If you always access the bottommost element (using some kind of worst-case oracle), a sequence of a accesses will take O(a*log(n) + n). And thus the amortized cost per operation is O((a*log(n) + n)/a)=O(log(n) + n/a) or just O(log(n)) as the number of accesses grows large.

This is the definition of asymptotic average-case performance/time/space, also called "amortized performance/time/space". You are accidentally thinking that a single O(n) step means all steps are at least O(n); one such step is only a constant amount of work in the long run; the O(...) is hiding what's really going on, which is taking the limit of [total amount of work]/[queries]=[average ("amortized") work per query].

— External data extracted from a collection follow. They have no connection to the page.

## Genes
Pip5k1a (103730072): phosphatidylinositol-4-phosphate 5-kinase type 1 alpha [K00889; EC 2.7.1.68]
Pip5k1c (103737261): phosphatidylinositol-4-phosphate 5-kinase type 1 gamma [K00889; EC 2.7.1.68]
Pip5k1b (103749401): phosphatidylinositol-4-phosphate 5-kinase type 1 beta [K00889; EC 2.7.1.68]
Dgki (103726129): diacylglycerol kinase iota [K00901; EC 2.7.1.107]
103726147: diacylglycerol kinase kappa-like [K00901; EC 2.7.1.107]
Dgkg (103726179): diacylglycerol kinase gamma [K00901; EC 2.7.1.107]
Dgkb (103730160): diacylglycerol kinase beta [K00901; EC 2.7.1.107]
Dgkk (103730284): diacylglycerol kinase kappa [K00901; EC 2.7.1.107]
Dgkd (103738239): diacylglycerol kinase delta [K00901; EC 2.7.1.107]
Dgka (103738832): diacylglycerol kinase alpha [K00901; EC 2.7.1.107]
Dgkq (103741108): diacylglycerol kinase theta [K00901; EC 2.7.1.107]
Dgkz (103748794): diacylglycerol kinase zeta [K00901; EC 2.7.1.107]
Dgkh (103751293): diacylglycerol kinase eta [K00901; EC 2.7.1.107]
Pik3cd (103733121): phosphatidylinositol-4,5-bisphosphate 3-kinase catalytic subunit delta [K00922; EC 2.7.1.153]
Pik3ca (103738596): phosphatidylinositol-4,5-bisphosphate 3-kinase catalytic subunit alpha [K00922; EC 2.7.1.153]
Pik3cb (103742946): phosphatidylinositol-4,5-bisphosphate 3-kinase catalytic subunit beta [K00922; EC 2.7.1.153]
Plpp3 (103734095): phospholipid phosphatase 3 [K01080; EC 3.1.3.4, 3.1.3.113, 3.1.3.114, 3.1.3.115]
Plpp2 (103737371): phospholipid phosphatase 2 [K01080; EC 3.1.3.4, 3.1.3.113, 3.1.3.114, 3.1.3.115]
Plpp1 (103739918): phospholipid phosphatase 1 [K01080; EC 3.1.3.4, 3.1.3.113, 3.1.3.114, 3.1.3.115]
Pld1 (103731722): phospholipase D1 [K01115; EC 3.1.4.4]
Pld2 (103752195): phospholipase D2 [K01115; EC 3.1.4.4]
Plcg1 (103747244): phospholipase C gamma 1 [K01116; EC 3.1.4.11]
F2 (103742495): coagulation factor II, thrombin [K01313; EC 3.4.21.5]
Dnm1 (103727516): dynamin 1 [K01528; EC 3.6.5.5]
Dnm3 (103746355): dynamin 3 [K01528; EC 3.6.5.5]
Pik3r2 (103726879): phosphoinositide-3-kinase regulatory subunit 2 [K02649]
Pik3r3 (103730305): phosphoinositide-3-kinase regulatory subunit 3 [K02649]
Pik3r1 (103738715): phosphoinositide-3-kinase regulatory subunit 1 [K02649]
Prkca (103742202): protein kinase C alpha [K02677; EC 2.7.11.13]
Hras (103751075): HRas proto-oncogene, GTPase [K02833]
Sos2 (103731514): SOS Ras/Rho guanine nucleotide exchange factor 2 [K03099]
Sos1 (103743944): SOS Ras/Rac guanine nucleotide exchange factor 1 [K03099]
F2r (103752270): coagulation factor II thrombin receptor [K03914]
103737006: type-1 angiotensin II receptor [K04166]
Agtr1 (103745994): angiotensin II receptor type 1 [K04166]
Cxcr1 (103727810): C-X-C motif chemokine receptor 1 [K04175]
Avpr1a (103744402): arginine vasopressin receptor 1A [K04226]
Avpr1b (103725975): arginine vasopressin receptor 1B [K04227]
Avpr2 (103731205): arginine vasopressin receptor 2 [K04228]
Ptgfr (103746451): prostaglandin F receptor [K04262]
Lpar6 (103726741): lysophosphatidic acid receptor 6 [K04273]
Lpar4 (103737817): lysophosphatidic acid receptor 4 [K04275]
Lpar1 (103732526): lysophosphatidic acid receptor 1 [K04289]
Lpar2 (103726831): lysophosphatidic acid receptor 2 [K04291]
Lpar3 (103728104): lysophosphatidic acid receptor 3 [K04294]
Gna12 (103748670): G protein subunit alpha 12 [K04346]
Rapgef4 (103751742): Rap guanine nucleotide exchange factor 4 [K04351]
Egf (103742642): epidermal growth factor [K04357]
Pdgfa (103748699): platelet derived growth factor subunit A [K04359]
Egfr (103748852): epidermal growth factor receptor [K04361; EC 2.7.10.1]
Pdgfra (103734393): platelet derived growth factor receptor alpha [K04363; EC 2.7.10.1]
Grb2 (103732729): growth factor receptor bound protein 2 [K04364]
Raf1 (103751450): Raf-1 proto-oncogene, serine/threonine kinase [K04366; EC 2.7.11.1]
Map2k1 (103736801): mitogen-activated protein kinase kinase 1 [K04368; EC 2.7.12.2]
Map2k2 (103737276): mitogen-activated protein kinase kinase 2 [K04369; EC 2.7.12.2]
Mapk3 (103726390): mitogen-activated protein kinase 3 [K04371; EC 2.7.11.24]
Mapk1 (103741442): mitogen-activated protein kinase 1 [K04371; EC 2.7.11.24]
Akt3 (103746884): AKT serine/threonine kinase 3 [K04456; EC 2.7.11.1]
Akt2 (103750757): AKT serine/threonine kinase 2 [K04456; EC 2.7.11.1]
Akt1 (103752536): AKT serine/threonine kinase 1 [K04456; EC 2.7.11.1]
103743359: transforming protein RhoA-like [K04513]
Rhoa (103750189): ras homolog family member A [K04513]
Ins (103738986): insulin [K04526]
Insr (103743312): insulin receptor [K04527; EC 2.7.10.1]
Grm1 (103737030): glutamate metabotropic receptor 1 [K04603]
Grm5 (103742957): glutamate metabotropic receptor 5 [K04604]
Grm2 (103747305): glutamate metabotropic receptor 2 [K04605]
Grm3 (103725169): glutamate metabotropic receptor 3 [K04606]
Grm4 (103739690): glutamate metabotropic receptor 4 [K04607]
Grm6 (103749383): glutamate metabotropic receptor 6 [K04608]
Grm7 (103751403): glutamate metabotropic receptor 7 [K04609]
Grm8 (103744576): glutamate metabotropic receptor 8 [K04610]
103741466: neuroendocrine secretory protein 55 [K04632]
Gnas (103741475): GNAS complex locus [K04632]
Gna13 (103742208): G protein subunit alpha 13 [K04639]
Sphk1 (103732783): sphingosine kinase 1 [K04718; EC 2.7.1.91]
103742305: sphingosine kinase 1-like [K04718; EC 2.7.1.91]
Sphk2 (103743619): sphingosine kinase 2 [K04718; EC 2.7.1.91]
Cxcr2 (103727708): C-X-C motif chemokine receptor 2 [K05050]
Pdgfrb (103747076): platelet derived growth factor receptor beta [K05089; EC 2.7.10.1]
Kit (103734391): KIT proto-oncogene receptor tyrosine kinase [K05091; EC 2.7.10.1]
Pdgfd (103731702): platelet derived growth factor D [K05450]
Pdgfc (103751038): platelet derived growth factor C [K05450]
Kitlg (103726473): KIT ligand [K05461]
Fyn (103749533): FYN proto-oncogene, Src family tyrosine kinase [K05703; EC 2.7.10.2]
Syk (103745419): spleen associated tyrosine kinase [K05855; EC 2.7.10.2]
Plcb1 (103735195): phospholipase C beta 1 [K05858; EC 3.1.4.11]
Plcb3 (103738797): phospholipase C beta 3 [K05858; EC 3.1.4.11]
Plcb2 (103741502): phospholipase C beta 2 [K05858; EC 3.1.4.11]
103725694: 1-phosphatidylinositol 4,5-bisphosphate phosphodiesterase gamma-2-like [K05859; EC 3.1.4.11]
Plcg2 (103748739): 1-phosphatidylinositol 4,5-bisphosphate phosphodiesterase gamma-2 [K05859; EC 3.1.4.11]
Ptk2b (103730003): protein tyrosine kinase 2 beta [K05871; EC 2.7.10.2]
Shc1 (103751254): SHC adaptor protein 1 [K06279]
103726091: putative V-set and immunoglobulin domain-containing-like protein IGHV4OR15-8 [K06856]
103751925: putative V-set and immunoglobulin domain-containing-like protein IGHV4OR15-8 [K06856]
Mtor (103732897): mechanistic target of rapamycin [K07203; EC 2.7.11.1]
Tsc1 (103742835): tuberous sclerosis 1 [K07206]
Tsc2 (103752451): tuberous sclerosis 2 [K07207]
Rheb (103745322): Ras homolog enriched in brain [K07208]
Ptpn11 (103745559): protein tyrosine phosphatase, non-receptor type 11 [K07293; EC 3.1.3.48]
Kras (103736717): KRAS proto-oncogene, GTPase [K07827]
Nras (103734938): neuroblastoma RAS viral oncogene homolog [K07828]
Rras (103743672): related RAS viral (r-ras) oncogene homolog [K07829]
Rras2 (103750424): related RAS viral (r-ras) oncogene homolog 2 [K07830]
Mras (103737601): muscle RAS oncogene homolog [K07831]
Rala (103736746): RAS like proto-oncogene A [K07834]
Ralb (103732313): RAS like proto-oncogene B [K07835]
103724770: ADP-ribosylation factor 2 [K07937]
Arf1 (103738970): ADP ribosylation factor 1 [K07937]
Arf6 (103731519): ADP ribosylation factor 6 [K07941]
Fcer1g (103745950): Fc fragment of IgE receptor Ig [K07983]
Rapgef3 (103740631): Rap guanine nucleotide exchange factor 3 [K08014]
Adcy1 (103741433): adenylate cyclase 1 [K08041; EC 4.6.1.1]
Adcy2 (103735350): adenylate cyclase 2 [K08042; EC 4.6.1.1]
Adcy3 (103746460): adenylate cyclase 3 [K08043; EC 4.6.1.1]
Adcy4 (103739411): adenylate cyclase 4 [K08044; EC 4.6.1.1]
Adcy5 (103741989): adenylate cyclase 5 [K08045; EC 4.6.1.1]
Adcy6 (103750558): adenylate cyclase 6 [K08046; EC 4.6.1.1]
Adcy7 (103730120): adenylate cyclase 7 [K08047; EC 4.6.1.1]
Adcy8 (103743923): adenylate cyclase 8 [K08048; EC 4.6.1.1]
Adcy9 (103744458): adenylate cyclase 9 [K08049; EC 4.6.1.1]
Fcer1a (103740249): high affinity immunoglobulin epsilon receptor subunit alpha [K08089]
Ms4a2 (103741262): high affinity immunoglobulin epsilon receptor subunit beta [K08090]
Gab2 (103742992): GRB2 associated binding protein 2 [K08091]
Lpar5 (103727518): lysophosphatidic acid receptor 5 [K08390]
Ralgds (103742830): ral guanine nucleotide dissociation stimulator [K08732]
Gab1 (103742387): GRB2 associated binding protein 1 [K09593]
Agt (103744123): angiotensinogen [K09821]
Cxcl8 (103742429): C-X-C motif chemokine ligand 8 [K10030]
Agpat1 (103724409): 1-acylglycerol-3-phosphate O-acyltransferase 1 [K13509; EC 2.3.1.51]
Agpat2 (103741218): 1-acylglycerol-3-phosphate O-acyltransferase 2 [K13509; EC 2.3.1.51]
Agpat3 (103729346): 1-acylglycerol-3-phosphate O-acyltransferase 3 [K13523; EC 2.3.1.51, 2.3.1.-]
Agpat4 (103737037): 1-acylglycerol-3-phosphate O-acyltransferase 4 [K13523; EC 2.3.1.51, 2.3.1.-]
Pla2g4a (103726649): phospholipase A2 group IVA [K16342; EC 3.1.1.4]
Pla2g4c (103732429): phospholipase A2 group IVC [K16342; EC 3.1.1.4]
Pla2g4b (103744942): phospholipase A2 group IVB [K16342; EC 3.1.1.4]
Pla2g4e (103744945): phospholipase A2 group IVE [K16342; EC 3.1.1.4]
Pla2g4d (103744946): phospholipase A2 group IVD [K16342; EC 3.1.1.4]
Pla2g4f (103744947): phospholipase A2 group IVF [K16342; EC 3.1.1.4]
Pdgfb (103748570): platelet derived growth factor subunit B [K17386]
Shc2 (103737407): SHC adaptor protein 2 [K17447]
Shc3 (103726215): SHC adaptor protein 3 [K17448]
Shc4 (103733036): SHC adaptor protein 4 [K17449]
Cyth3 (103726442): cytohesin 3 [K18441]
Cyth2 (103743614): cytohesin 2 [K18441]
Cyth1 (103747290): cytohesin 1 [K18441]
Cyth4 (103748616): cytohesin 4 [K18441]
Agpat5 (103745286): 1-acylglycerol-3-phosphate O-acyltransferase 5 [K19007; EC 2.3.1.51]
Pik3cg (103732179): phosphatidylinositol-4,5-bisphosphate 3-kinase catalytic subunit gamma [K21289; EC 2.7.1.153]
Pik3r5 (103752079): phosphoinositide-3-kinase regulatory subunit 5 [K21290]
Pik3r6 (103752080): phosphoinositide-3-kinase regulatory subunit 6 [K21290]
Dnm2 (103747545): dynamin 2 [K23484; EC 3.6.5.5]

This will never be less than O(log n).

It has to be in order to get O(log n) average performance. To get intuition, the following website may be good: http://users.informatik.uni-halle.de/~jopsi/dinf504/chap4.shtml specifically the image http://users.informatik.uni-halle.de/~jopsi/dinf504/splay_example.gif -- it seems that while performing the O(n) operations, you move the path you searched scrunching it towards the top of the tree. You probably only have a finite number of such O(n) operations to perform until the entire tree is balanced.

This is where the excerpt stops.